Forgiveness is powerful. In Matthew 18:23-34, Jesus teaches about the importance of forgiveness in the form of a parable. Let’s take a look at what He says, starting with verses 23-25 (NKJV).
“Therefore the kingdom of heaven is like a certain king who wanted to settle accounts with his servants. And when he had begun to settle accounts, one was brought to him who owed him ten thousand talents. But as he was not able to pay, his master commanded that he be sold, with his wife and children and all that he had, and that payment be made.”
According to my NASB Bible footnotes, 10,000 talents—for a laborer—was more than 150,000 years’ wages! The NASB footnotes at BibleGateway indicate an estimated debt of 60 million working days (also for a laborer). The servant’s debt was astronomical! He owed so much that it wasn’t physically possible for him to work it off. He couldn’t even repay it with His own life. His life, the lives of his wife and children, plus all that he had was to be sold.
Take a look at what happens next in verses 26-27 (NKJV):
“The servant therefore fell down before him, saying, ‘Master, have patience with me, and I will pay you all.’ Then the master of that servant was moved with compassion, released him, and forgave him the debt.”
The servant asked for patience, offering to repay the debt. I believe that the master knew his servant couldn’t pay the debt through work. Moved with compassion, he forgave the debt completely. The huge sum of money owed, he forgave.
What an incredible display of mercy!
Let’s put ourselves in the servant’s shoes. If someone forgave you this way, how would it affect the way you forgive others? Would you show the same mercy to someone else who owed or wronged you? Let’s read about what the servant does in verses 28-30 (NKJV):
“But that servant went out and found one of his fellow servants who owed him a hundred denarii; and he laid hands on him and took him by the throat, saying, ‘Pay me what you owe!’ So his fellow servant fell down at his feet and begged him, saying, ‘Have patience with me, and I will pay you all.’ And he would not, but went and threw him into prison till he should pay the debt.”
According to NASB footnotes at BibleGateway, a denarius was “a day’s wages for a laborer.” To owe 100 denarii meant the fellow servant owed him 100 days’ wages. What did he do? Although the fellow servant begged for patience so he could repay, the first servant refused and threw him into prison.
What this second servant owed was extremely small compared to the ten thousand talents owed by the first. The first servant was so indebted to his master that he owed more than his life. We too, are unable to pay the debt for our sin.
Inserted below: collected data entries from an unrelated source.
One subsystem of AGORA2 Escherichia coli ERR1203920, a genome-scale metabolic model of Escherichia coli ERR1203920, version 2.01: 19 reactions and 18 genes.

- 5 Methyltetrahydropteroyltri L glutamate + S-Adenosyl-L-homocysteine + H+ <=> S-Adenosyl-L-methionine + Tetrahydropteroyltri L glutamate in the cytosol. Methyltransferase (EC 2.1.1.-), encoded by ERR1203920.contigs.RAST.CDS.1135.
- S-Adenosyl-L-homocysteine + H2O <=> Adenine + S-Ribosyl-L-homocysteine in the cytosol. S-adenosylhomocysteine nucleosidase reversible (EC 3.2.2.9), encoded by ERR1203920.contigs.RAST.CDS.2808 and ERR1203920.contigs.RAST.CDS.2808.
- S-Ribosyl-L-homocysteine => 4,5-dihydroxy-2,3-pentanedione + L-homocysteine in the cytosol. S-ribosylhomocysteine cleavage enzyme (EC 4.4.1.21), encoded by ERR1203920.contigs.RAST.CDS.547.
- 5-Methyltetrahydrofolate + L-homocysteine <=> H+ + L-methionine + 5,6,7,8-Tetrahydrofolate in the cytosol. 5-MethyltetrahydrofolateL-homocysteine S-methyltransferase (EC 2.1.1.13), encoded by ERR1203920.contigs.RAST.CDS.886.
- ATP + H2O + L-methionine => S-Adenosyl-L-methionine + phosphate + Diphosphate in the cytosol. Methionine Adenosyltransferase (EC 2.5.1.6), encoded by ERR1203920.contigs.RAST.CDS.2255 or ERR1203920.contigs.RAST.CDS.2254.
- L-Methionine Sulfoxide + Reduced thioredoxin <=> H2O + L-methionine + Oxidized thioredoxin in the cytosol. L-methionine-S-oxide reductase, reversible (EC 1.8.4.13, 1.8.4.14), encoded by ERR1203920.contigs.RAST.CDS.3163.
- O-Acetyl-L-serine + Reduced thioredoxin + thiosulfate(2-) <=> Acetate + L-cysteine + H+ + Sulfite + Oxidized thioredoxin in the cytosol. cysteine synthase (Thiosulfate) (EC 2.5.1.47), encoded by ERR1203920.contigs.RAST.CDS.2501.
- L-cysteine + H2O => Hydrogen sulfide + Ammonium + Pyruvate in the cytosol. Cysteine Desulfhydrase (EC 4.4.1.1), encoded by ERR1203920.contigs.RAST.CDS.1735.
- O-Acetyl-L-serine + Hydrogen sulfide => Acetate + L-cysteine + H+ in the cytosol. cysteine synthase (EC 2.5.1.47), encoded by ERR1203920.contigs.RAST.CDS.2501 or ERR1203920.contigs.RAST.CDS.2495.
- O-Acetyl-L-homoserine + L-cysteine => Acetate + L-cystathionine + H+ in the cytosol. O-Acetyl-L-homoserine succinate-lyase (adding cysteine) (EC 2.5.1.48), encoded by ERR1203920.contigs.RAST.CDS.3342.
- L-cystathionine + H2O => L-homocysteine + Ammonium + Pyruvate in the cytosol. cystathionine b-lyase (EC 4.4.1.8), encoded by ERR1203920.contigs.RAST.CDS.1735.
- 5 Methyltetrahydropteroyltri L glutamate + L-homocysteine => L-methionine + Tetrahydropteroyltri L glutamate in the cytosol. 5 methyltetrahydropteroyltriglutamate homocysteine S methyltransferase (EC 2.1.1.14), encoded by ERR1203920.contigs.RAST.CDS.1135.
- L-cysteine + O-Succinyl-L-homoserine <=> L-cystathionine + H+ + Succinate in the cytosol. O-succinylhomoserine lyase reversible (EC 4.2.99.9), encoded by ERR1203920.contigs.RAST.CDS.3342.
- H2O + O-Succinyl-L-homoserine <=> 2-Oxobutanoate + H+ + Ammonium + Succinate in the cytosol. O-succinylhomoserine lyase (elimination), reversible (EC 4.2.99.9), encoded by ERR1203920.contigs.RAST.CDS.3342.
- L-homoserine + Succinyl-CoA => CoA + O-Succinyl-L-homoserine in the cytosol. homoserine O-succinyltransferase (EC 2.3.1.46), encoded by ERR1203920.contigs.RAST.CDS.891.
- Phosphoadenosine phosphosulfate + Reduced thioredoxin => 2 H+ + adenosine 3,5-bismonophosphate(4-) + Sulfite + Oxidized thioredoxin in the cytosol. RE3009C, encoded by unknown gene and ERR1203920.contigs.RAST.CDS.1250.
- Acetyl-CoA + L-serine => O-Acetyl-L-serine + CoA in the cytosol. Serine acetyltransferase (EC 2.3.1.30), encoded by ERR1203920.contigs.RAST.CDS.1842.
- 2-keto-4-methylthiobutyrate + L-glutamate => 2-Oxoglutarate + L-methionine in the cytosol. 2-keto-4-methylthiobutyrate transamination (EC 2.6.1.5, 2.6.1.57), encoded by ERR1203920.contigs.RAST.CDS.4581.
- L-serine => Ammonium + Pyruvate in the cytosol. L-Serine Ammonia-Lyase Ec:4.3.1.17, encoded by (ERR1203920.contigs.RAST.CDS.1204 or ERR1203920.contigs.RAST.CDS.2071 or ERR1203920.contigs.RAST.CDS.3878) and (ERR1203920.contigs.RAST.CDS.3878 or ERR1203920.contigs.RAST.CDS.2071 or ERR1203920.contigs.RAST.CDS.1204).

Genes: ERR1203920.contigs.RAST.CDS.1135, ERR1203920.contigs.RAST.CDS.2808, ERR1203920.contigs.RAST.CDS.1735, ERR1203920.contigs.RAST.CDS.2501, ERR1203920.contigs.RAST.CDS.2495, ERR1203920.contigs.RAST.CDS.891, ERR1203920.contigs.RAST.CDS.2255, ERR1203920.contigs.RAST.CDS.2254, ERR1203920.contigs.RAST.CDS.3342, ERR1203920.contigs.RAST.CDS.3163, ERR1203920.contigs.RAST.CDS.886, ERR1203920.contigs.RAST.CDS.1250, ERR1203920.contigs.RAST.CDS.547, ERR1203920.contigs.RAST.CDS.1842, ERR1203920.contigs.RAST.CDS.4581, ERR1203920.contigs.RAST.CDS.1204, ERR1203920.contigs.RAST.CDS.2071, ERR1203920.contigs.RAST.CDS.3878

Subsystem: Methionine and cysteine metabolism
RNA processing > organelle machinery > pre-RNA splicing > plastidial RNA splicing > splicing factor (PDM3)
Physcomitrium patens, MapMan bin assignment (MapMan store resource 542)

Identifier: 16.6.1.1.21
Parent terms: is a RNA processing > organelle machinery > pre-RNA splicing > plastidial RNA splicing

Genes assigned to this bin (4):
pp3c6_15900v3.1, pp3c5_16950v3.1, pp3c3_5764v3.1, pp3c3_5760v3.1
Eucgr.K00558, Eucgr.B02902, Eucgr.H03345, Eucgr.L01420, Eucgr.E04237, Eucgr.C03825, Eucgr.A00535, Eucgr.H01518, Eucgr.C03452, Eucgr.J02407, Eucgr.I01599, Eucgr.L01958, Eucgr.C00592, Eucgr.F04372, Eucgr.C01378, Eucgr.C00662, Eucgr.K02787, Eucgr.L03336, Eucgr.G03145, Eucgr.D02452, Eucgr.L03704, Eucgr.J02063, Eucgr.C02912, Eucgr.F03317, Eucgr.E00068,
Eucgr.G03063, Eucgr.I00194, Eucgr.G00354, Eucgr.J02535, Eucgr.F00238, Eucgr.F02423, Eucgr.A02827, Eucgr.K02871, Eucgr.D00412, Eucgr.I00280, Eucgr.B00550, Eucgr.I01954, Eucgr.B03692, Eucgr.F00339, Eucgr.G00245, Eucgr.E01765, Eucgr.B03569, Eucgr.L00342, Eucgr.J00508, Eucgr.A01232, Eucgr.G00086, Eucgr.K01903, Eucgr.H02800, Eucgr.A01437, Eucgr.G00236,
Eucgr.H03023, Eucgr.K00883, Eucgr.I02136, Eucgr.E04181, Eucgr.A00638, Eucgr.D02334, Eucgr.E04142, Eucgr.H00313, Eucgr.J01514, Eucgr.B02758, Eucgr.H01224, Eucgr.A01194, Eucgr.C02380, Eucgr.L00930, Eucgr.J01924, Eucgr.J02453, Eucgr.E00434, Eucgr.F04465, Eucgr.K02734, Eucgr.G00491, Eucgr.J02036, Eucgr.C01792, Eucgr.K02200, Eucgr.D01874, Eucgr.G01442,
Eucgr.H02346, Eucgr.A01529, Eucgr.K02988, Eucgr.H01227, Eucgr.J02225, Eucgr.C04266, Eucgr.A01432, Eucgr.E01907, Eucgr.D01218, Eucgr.B02135, Eucgr.G00622, Eucgr.K00617, Eucgr.H00085, Eucgr.J00394, Eucgr.B04022, Eucgr.F02776, Eucgr.L00937, Eucgr.D02372, Eucgr.B03322, Eucgr.F04428, Eucgr.L01229, Eucgr.B02918, Eucgr.J00935, Eucgr.L01377, Eucgr.K01029,
Eucgr.E02626, Eucgr.B03798, Eucgr.A00894, Eucgr.K01100, Eucgr.F01892, Eucgr.K03248, Eucgr.I01418, Eucgr.H00153, Eucgr.B03280, Eucgr.H02227, Eucgr.B03967, Eucgr.K00055, Eucgr.F02699, Eucgr.B00176, Eucgr.I02095, Eucgr.K01536, Eucgr.E01247, Eucgr.B02442, Eucgr.B03657, Eucgr.L01042, Eucgr.E00224, Eucgr.E03863, Eucgr.H00789, Eucgr.C02188, Eucgr.I01793,
Eucgr.E01025, Eucgr.B00093, Eucgr.J01676, Eucgr.L00800, Eucgr.F00329, Eucgr.E03349, Eucgr.C00344, Eucgr.F03880, Eucgr.I01657, Eucgr.F04028, Eucgr.E01628, Eucgr.H04717, Eucgr.H03721, Eucgr.E02217, Eucgr.A02825, Eucgr.F00585, Eucgr.F02203, Eucgr.F03417, Eucgr.F03748, Eucgr.A01839, Eucgr.F02978, Eucgr.A00353, Eucgr.A01167, Eucgr.D00576, Eucgr.H01011,
Eucgr.K03172, Eucgr.I01725, Eucgr.C02214, Eucgr.J00505, Eucgr.J00240, Eucgr.F02017, Eucgr.E03430, Eucgr.A00079, Eucgr.F02129, Eucgr.J01238, Eucgr.K01362, Eucgr.H04821, Eucgr.I00787, Eucgr.A02806, Eucgr.H00174, Eucgr.F03010, Eucgr.F03192, Eucgr.I01619, Eucgr.L03668, Eucgr.I01024, Eucgr.H02730, Eucgr.D00017, Eucgr.A00349, Eucgr.E01551, Eucgr.H00507,
Eucgr.E00193, Eucgr.F02546, Eucgr.D00302, Eucgr.J02791, Eucgr.B00171, Eucgr.B03104, Eucgr.D02016, Eucgr.F02579
Organism: Fragaria vesca
Source: MapMan bin assignment (PLAZA 5.0)

Genes assigned to this bin (2):
- FvH4_6g29040
- FvH4_1g02780

MapMan bin: Protein homeostasis > ubiquitin-proteasome system > ubiquitin-fold protein conjugation > ubiquitin conjugation (ubiquitylation) > ubiquitin-ligase E3 activities > RING-domain E3 ligase activities > RING-H2-class ligase activities > ubiquitin protein ligase (BRIZ)
Identifier: 19.2.2.1.4.3.3.4
Parent terms: is a Protein homeostasis > ubiquitin-proteasome system > ubiquitin-fold protein conjugation > ubiquitin conjugation (ubiquitylation) > ubiquitin-ligase E3 activities > RING-domain E3 ligase activities > RING-H2-class ligase activities
EMBL GEMs Mycobacterium triplex DSM 44626: Sulfur metabolism
Organism: Mycobacterium triplex DSM 44626
5 reactions and 4 genes.
The model file names no subsystems; reactions are grouped by the subsystem or pathway that their identifiers have in BiGG, VMH, KEGG or MetaCyc.

1. FMNH2 dependent monooxygenase (FDMOtau)
   Reduced FMN + O2 + Taurine => Aminoacetaldehyde + FMN + H+ + H2O + Sulfite  (cytosol)
   Genes: WP_036472086.1

2. Aminoacetaldehyde oxidation (ALDD31)
   Aminoacetaldehyde + H2O + NAD+ => Glycine + 2 H+ + NADH  (cytosol)
   Genes: WP_036466494.1

3. Thiosulfate Reductase (TSULR3e), EC 2.8.1.3
   2 Reduced glutathione + Thiosulfate <=> Oxidized glutathione + Hydrogen sulfide + Sulfite  (cytosol)

4. MSHAMID
   H2O + Bimane conjugated mycothiol (mtb) => 1D-myo-inositol 2-deoxy-D-glucopyranoside + Acetyl-cystine-bimane  (cytosol)
   Genes: WP_036471202.1

5. Mycothiol synthase (MSHS)
   Acetyl-CoA + Cys-1D-myo-inositol 2-deoxy-D-glucopyranoside => CoA + Mycothiol (reduced)  (cytosol)
   Genes: WP_036471602.1
Organism: Burkholderia plantarii. Proteins placed by automatic annotation (unreviewed entries).

Sub-pathway: 2,5-dioxopentanoate from D-glucarate
Step 1 of 2: glucarate dehydratase (EC 4.2.1.40). Genes: BGL_2c00180 (A0A0B6RXJ3)
  D-glucarate = 5-dehydro-4-deoxy-D-glucarate + H2O [RHEA:14573]
Step 2 of 2: 5-dehydro-4-deoxyglucarate dehydratase (EC 4.2.1.41). Genes: BGL_2c04640 (A0A0B6RYT4), BGL_2c00190 (A0A0B6S127)
  5-dehydro-4-deoxy-D-glucarate + H(+) = 2,5-dioxopentanoate + CO2 + H2O [RHEA:24608]

Pathway: D-glucarate degradation (carbohydrate acid metabolism) in Burkholderia plantarii.
Organism: Burkholderia dolosa. Proteins placed by automatic annotation (unreviewed entries).

Sub-pathway: 2,5-dioxopentanoate from D-glucarate
Step 1 of 2: glucarate dehydratase (EC 4.2.1.40). Genes: gudD (I6K02_11880, A0A892I381)
  D-glucarate = 5-dehydro-4-deoxy-D-glucarate + H2O [RHEA:14573]
Step 2 of 2: 5-dehydro-4-deoxyglucarate dehydratase (EC 4.2.1.41). Genes: kdgD (I6K02_22935, A0A892IBV3)
  5-dehydro-4-deoxy-D-glucarate + H(+) = 2,5-dioxopentanoate + CO2 + H2O [RHEA:24608]

Pathway: D-glucarate degradation (carbohydrate acid metabolism) in Burkholderia dolosa.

Jesus took our place on the cross and made a way for us to be forgiven. Through Jesus, our debts are pardoned, and we can have new life in Him. The master’s forgiveness of his servant is an example of how God has forgiven us.
Take a look in verses 31-34 (NKJV) at what happened when the master heard what the servant did:
“So when his fellow servants saw what had been done, they were very grieved, and came and told their master all that had been done. Then his master, after he had called him, said to him, ‘You wicked servant! I forgave you all that debt because you begged me. Should you not also have had compassion on your fellow servant, just as I had pity on you?’ And his master was angry, and delivered him to the torturers until he should pay all that was due to him.”
Forgiveness is so important. God is compassionate, merciful, and full of grace. We are recipients of his mercy and are to extend that mercy to others. If you’re holding onto an offense today, I encourage you to release it. Give it to God. Choose to forgive, and allow God’s mercy to flow through you to others. Release the weight of carrying a grudge, and open your heart to receive God’s peace.
Thank you for reading, and have a wonderful day with Jesus!